> **Your assignment**
Repeat exactly, please, the opening lines of the data below, through and including the line where "Relations of Homo" sits.
-- Opening Marker --
Organism: Mus musculus
Source: miEAA, NPInter mature

microRNAs (26):
- mmu-miR-101a-3p
- mmu-miR-101b-3p
- mmu-miR-133a-3p
- mmu-miR-144-3p
- mmu-miR-1968-5p
- mmu-miR-205-5p
- mmu-miR-29a-3p
- mmu-miR-3099-3p
- mmu-miR-30a-3p
- mmu-miR-30b-3p
- mmu-miR-30c-2-3p
- mmu-miR-30d-5p
- mmu-miR-30e-3p
- mmu-miR-335-3p
- mmu-miR-379-3p
- mmu-miR-384-3p
- mmu-miR-467a-3p
- mmu-miR-467b-3p
- mmu-miR-467d-3p
- mmu-miR-467e-3p
- mmu-miR-467f
- mmu-miR-547-3p
- mmu-miR-669f-3p
- mmu-miR-669m-3p
- mmu-miR-693-3p
- mmu-miR-9-3p

microRNA set: Ap3s1
Relations of Homo sapiens DLG2 in curated interaction databases, through Pathway Commons

DLG2 interacts with ABCA1 (IntAct/HPRD) [PMID 16192269, 16192276]; AOAH (IntAct/BioGRID) [PMID 32296183]; ATF1 (BIND) [PMID 15806162]; ATF2 (BIND) [PMID 15546613]; ATP2B2 (BIND/BioGRID/HPRD) [PMID 11274188]; ATP2B4 (BIND/BioGRID/HPRD) [PMID 11274188]; BCL3 (BIND) [PMID 15829968]; CACNG2 (HPRD) [PMID 16637659]; CHUK (BIND) [PMID 15494311, 15808510]; CNKSR2 (HPRD) [PMID 16637659]; CREB1 (BIND) [PMID 15806162]; CREBBP (BIND) [PMID 15808510]; CRIPT (HPRD) [PMID 9581762]; CTNNB1 (BIND) [PMID 15592430, 15829968]; DLG1 (HPRD) [PMID 12351654]; DLG3 (BioGRID) [PMID 33961781]; DLG4 (IntAct/BioGRID/HPRD) [PMID 9182804, 21653829]; DLGAP1 (BIND/BioGRID/HPRD) [PMID 10844022, 11122378, 32296183]; DLGAP2 (IntAct/BioGRID) [PMID 32296183]; DLGAP3 (IntAct/BioGRID) [PMID 32296183]; DSCAM (IntAct) [PMID 35914814]; DYNLL1 (BioGRID) [PMID 10844022]; DYNLL2 (BioGRID) [PMID 10844022]; E2F1 (BIND) [PMID 11799067, 15574337]; E2F2 (BIND) [PMID 15574337].
DLG2 interacts with E2F3 (BIND) [PMID 15574337]; E2F4 (BIND) [PMID 11799067, 15525513, 15782160]; ELK1 (BIND) [PMID 15806162]; EP300 (BIND) [PMID 15494311]; ERBB2 (BIND) [PMID 15380516]; ERBB4 (BIND/IntAct/BioGRID/HPRD) [PMID 10725395]; ERCC3 (BIND) [PMID 15893730]; ESR1 (BIND) [PMID 15808510]; ESX1 (BIND) [PMID 15897875]; FA2H (IntAct/BioGRID) [PMID 32296183]; FASLG (IntAct/BioGRID) [PMID 19807924]; FZD1 (HPRD) [PMID 12067714]; FZD4 (HPRD) [PMID 12067714]; FZD7 (HPRD) [PMID 12067714]; GLS2 (HPRD) [PMID 16637659]; GRID1 (HPRD) [PMID 10234023]; GRID2 (HPRD) [PMID 10234023]; GRIN1 (HPRD) [PMID 10862698]; GRIN2A (BioGRID/HPRD) [PMID 9278515, 10648730]; GRIN2B (IntAct/BioGRID/HPRD) [PMID 9278515, 9806853, 11997254, 35914814]; GRIN2D (HPRD) [PMID 10862698]; GSTT1 (IntAct) [PMID 7477295]; GTF2B (BIND) [PMID 15897875]; GUCY1A2 (BioGRID/HPRD) [PMID 11572861]; H3-4 (BIND) [PMID 15494311].
DLG2 interacts with HDAC3 (BIND) [PMID 15494311, 15829968]; IFI35 (BIND) [PMID 15380516]; IKBKB (BIND) [PMID 15494311]; JUN (BIND) [PMID 15546613, 15806162]; KAT5 (BIND) [PMID 15829968]; KCNA4 (BioGRID/HPRD) [PMID 11997254]; KCNJ12 (BioGRID/HPRD) [PMID 15024025]; KCNJ2 (HPRD) [PMID 15304517]; KCNJ4 (BioGRID/HPRD) [PMID 11997254]; KDELR1 (IntAct/BioGRID) [PMID 32296183]; KHDRBS1 (BioGRID) [PMID 22745667]; KIF1B (HPRD) [PMID 16637659]; KLF2 (BIND) [PMID 15735666]; LIN7A (HPRD) [PMID 9753324]; LRP2 (BioGRID/HPRD) [PMID 12713445]; MAP1A (BioGRID/HPRD) [PMID 9786987]; MAP3K1 (BIND) [PMID 15829968]; MAPK12 (HPRD) [PMID 16637659]; MBD1 (BIND) [PMID 14633992]; MBD2 (BIND) [PMID 14633992]; MBD3 (BIND) [PMID 14633992]; MECP2 (BIND) [PMID 14633992]; MED1 (BIND) [PMID 15989967]; MYC (BIND) [PMID 15856024]; MYCN (BIND) [PMID 15660126].
DLG2 interacts with NCOA3 (BIND) [PMID 15808510]; NCOR1 (BIND) [PMID 15829968]; NCOR2 (BIND) [PMID 15494311]; NFKB1 (BIND) [PMID 15494311, 15829968]; NLGN1 (BioGRID) [PMID 9278515]; NLGN2 (BioGRID) [PMID 9278515]; NLGN3 (BioGRID/HPRD) [PMID 9278515]; NOS1 (BioGRID/HPRD) [PMID 8625413]; ORC2 (BIND) [PMID 15910003]; PIAS2 (BIND) [PMID 15580267]; PLEKHA2 (IntAct/BioGRID) [PMID 32296183]; POLR2A (BIND) [PMID 15565158, 15808510, 15829968, 15899964]; PPIL4 (IntAct/BioGRID) [PMID 32296183]; PPP1CA (IntAct/BioGRID) [PMID 19389623]; PRNP (IntAct/BioGRID) [PMID 29791485]; PSMD14 (BioGRID) [PMID 30745168]; RB1 (BIND) [PMID 15716956]; RBL2 (BIND) [PMID 15525513]; RELA (BIND) [PMID 15494311, 15652748, 15660126]; RNASE2 (IntAct/BioGRID) [PMID 32296183]; RPF2 (IntAct/BioGRID) [PMID 32296183]; RPS8 (IntAct/BioGRID) [PMID 32296183]; RUVBL1 (BIND) [PMID 15829968]; RUVBL2 (BIND) [PMID 15829968]; SCN4A (HPRD) [PMID 16637659].
DLG2 interacts with SCN5A (HPRD) [PMID 16637659]; SEMA4C (BioGRID/HPRD) [PMID 11134026]; SERPINB13 (BIND/IntAct/BioGRID) [PMID 15829968, 32296183]; SP1 (BIND) [PMID 11988536]; SRF (BIND) [PMID 15806162]; TAB2 (BIND) [PMID 15829968]; TAF1 (BIND) [PMID 15899964, 15988478]; UBE2D1 (BIND) [PMID 15494311]; VTN (IntAct/BioGRID) [PMID 32296183]; WNT3A (HPRD) [PMID 12067714]; XRCC5 (BIND) [PMID 15910003]; YWHAE (BIND) [PMID 15494311]; ZBTB17 (BIND) [PMID 15856024]; ZBTB33 (BIND) [PMID 15543138].
DLG2 is in a complex with LLGL1 (IntAct) [PMID 14681455, 23397623, 32411799, 32697665]; LLGL2 (IntAct) [PMID 14681455, 23397623, 32411799]; SCRIB (IntAct) [PMID 14681455, 23397623, 32411799, 32697665].
Gene list: MP_DECREASED_RESPONSE_TO_OXIDATIVE_STRESS
Species: Mus musculus
Database: MSigDB 2026.2.Mm, Mammalian Phenotype Ontology
Description: reduction in the process that results in a change in state or activity of a cell or an organism (in terms of movement, secretion, enzyme production, gene expression, etc.) as a result of oxidative stress
Exact source: MP:0014826

Members (6):
Tmem175 Alkbh7 Shc1 Ucp2 Ppif Erp29
Isocitrate dehydrogenases (IDH)
Drosophila melanogaster, FlyBase gene groups

Identifier: FBgg0001073
Parent terms: subgroup of Ch-oh oxidoreductases, nad or nadp as acceptor (OXRNAD)

Members (4):
- CG32026 (uncharacterized protein)
- CG3483 (uncharacterized protein)
- Idh (Isocitrate dehydrogenase)
- Idh3a (Isocitrate dehydrogenase 3a)
Organism: Homo sapiens
Source: Probes & Drugs

Targets (6):
- CCNB3 (cyclin B3): biochemical pActivity 5.0
- GSK3B (glycogen synthase kinase 3 beta): inhibitor; biochemical pActivity 6.41
- CDK1 (cyclin dependent kinase 1): biochemical pActivity 5.0
- CCNB1 (cyclin B1): biochemical pActivity 5.0
- GSK3A (glycogen synthase kinase 3 alpha): biochemical pActivity 6.41
- CCNB2 (cyclin B2): biochemical pActivity 5.0

Compound: GSK3β inhibitor II
Organism: Rattus norvegicus
Source: Rat Genome Database disease ontology annotations
Evidence codes: ISO sequence orthology

Genes annotated directly (2):
- Notch1 (notch receptor 1): ISO from ClinVar PMID:26893459
- Grcc10 (gene rich cluster, C10 gene): ISO from ClinVar PMID:21937992

Disease: Microphthalmia and Mental Deficiency
Identifier: DOID:9005173
Synonyms: colobomatous microphthalmia; microphthalmos, severe mental retardation, and spastic cerebral palsy; Pinsky DiGeorge Harley syndrome
Parent terms: is a intellectual disability; is a microphthalmia; is a microcephaly; is a coloboma; is a Metabolic Brain Diseases, Inborn; is a Corneal Opacity
Compounds and their targets, Probes & Drugs
Organism: Homo sapiens

PD224690: BTK (covalent; biochemical pActivity 6.85)
PD224917: BTK (covalent; biochemical pActivity 6.89; cellular pActivity 6.89)
PD224931: BTK (covalent; biochemical pActivity 6.92; cellular pActivity 6.92)
PD137215: BTK (covalent; biochemical pActivity 6.94; cellular pActivity 6.94)
PD224821: BTK (covalent; biochemical pActivity 6.9; cellular pActivity 6.3)
PD137211: BTK (covalent; biochemical pActivity 6.9; cellular pActivity 6.9)
R-Acalabrutinib: BTK (covalent; biochemical pActivity 7.0)
PD235086: BTK (covalent; biochemical pActivity 7.01)
PD235456: BTK (covalent; biochemical pActivity 7.02; cellular pActivity 7.02)
PD225127: BTK (covalent; biochemical pActivity 7.03)
PD235100: BTK (covalent; biochemical pActivity 7.03)
PD235459: BTK (covalent; biochemical pActivity 7.03; cellular pActivity 7.03)
PD234707: BTK (covalent; biochemical pActivity 7.05)
PD137206: BTK (covalent; biochemical pActivity 7.05; cellular pActivity 7.05)
PD137204: BTK (covalent; biochemical pActivity 7.07; cellular pActivity 7.07)
PD224859: BTK (covalent; biochemical pActivity 7.07; cellular pActivity 7.07)
PD224913: BTK (covalent; biochemical pActivity 7.0; cellular pActivity 7.0)
PD137227: BTK (covalent; biochemical pActivity 7.12; cellular pActivity 7.12)
PD135149: BTK (covalent; biochemical pActivity 7.12; cellular pActivity 7.12); LYN (covalent; biochemical pActivity 6.31; cellular pActivity 6.31)
PD138715: BTK (covalent; biochemical pActivity 7.15)
PD235096: BTK (covalent; biochemical pActivity 7.16)
PD234731: BTK (covalent; biochemical pActivity 7.16; cellular pActivity 7.16)
PD137218: BTK (covalent; biochemical pActivity 7.17; cellular pActivity 7.17)
PD137980: BTK (covalent; biochemical pActivity 7.18; cellular pActivity 6.43)
PD137224: BTK (covalent; biochemical pActivity 7.19; cellular pActivity 7.19)
PD234748: BTK (covalent; biochemical pActivity 7.19; cellular pActivity 7.19)
PD224919: BTK (covalent; biochemical pActivity 7.1; cellular pActivity 7.1)
PD169927: BTK (covalent; biochemical pActivity 7.23)
PD137222: BTK (covalent; biochemical pActivity 7.24; cellular pActivity 7.24)
PD224915: BTK (covalent; biochemical pActivity 7.24; cellular pActivity 7.24)
PD169973: BTK (covalent; biochemical pActivity 7.27)
PD224689: BTK (covalent; biochemical pActivity 7.28)
PD235085: BTK (covalent; biochemical pActivity 7.28)
PD137977: BTK (covalent; biochemical pActivity 7.29; cellular pActivity 6.54)
PD169896: BTK (covalent; biochemical pActivity 7.29; cellular pActivity 6.98)
PD138969: BTK (covalent; biochemical pActivity 7.32)
PD224927: BTK (covalent; biochemical pActivity 7.34; cellular pActivity 7.34)
PD224895: BTK (covalent; biochemical pActivity 7.35; cellular pActivity 7.35)
PD169846: BTK (covalent; biochemical pActivity 7.36)
PD137376: BTK (covalent; biochemical pActivity 7.39; cellular pActivity 7.39)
-- Closing Marker --
> **Answer to this exercise**
Organism: Mus musculus
Source: miEAA, NPInter mature

microRNAs (26):
- mmu-miR-101a-3p
- mmu-miR-101b-3p
- mmu-miR-133a-3p
- mmu-miR-144-3p
- mmu-miR-1968-5p
- mmu-miR-205-5p
- mmu-miR-29a-3p
- mmu-miR-3099-3p
- mmu-miR-30a-3p
- mmu-miR-30b-3p
- mmu-miR-30c-2-3p
- mmu-miR-30d-5p
- mmu-miR-30e-3p
- mmu-miR-335-3p
- mmu-miR-379-3p
- mmu-miR-384-3p
- mmu-miR-467a-3p
- mmu-miR-467b-3p
- mmu-miR-467d-3p
- mmu-miR-467e-3p
- mmu-miR-467f
- mmu-miR-547-3p
- mmu-miR-669f-3p
- mmu-miR-669m-3p
- mmu-miR-693-3p
- mmu-miR-9-3p

microRNA set: Ap3s1
Relations of Homo sapiens DLG2 in curated interaction databases, through Pathway Commons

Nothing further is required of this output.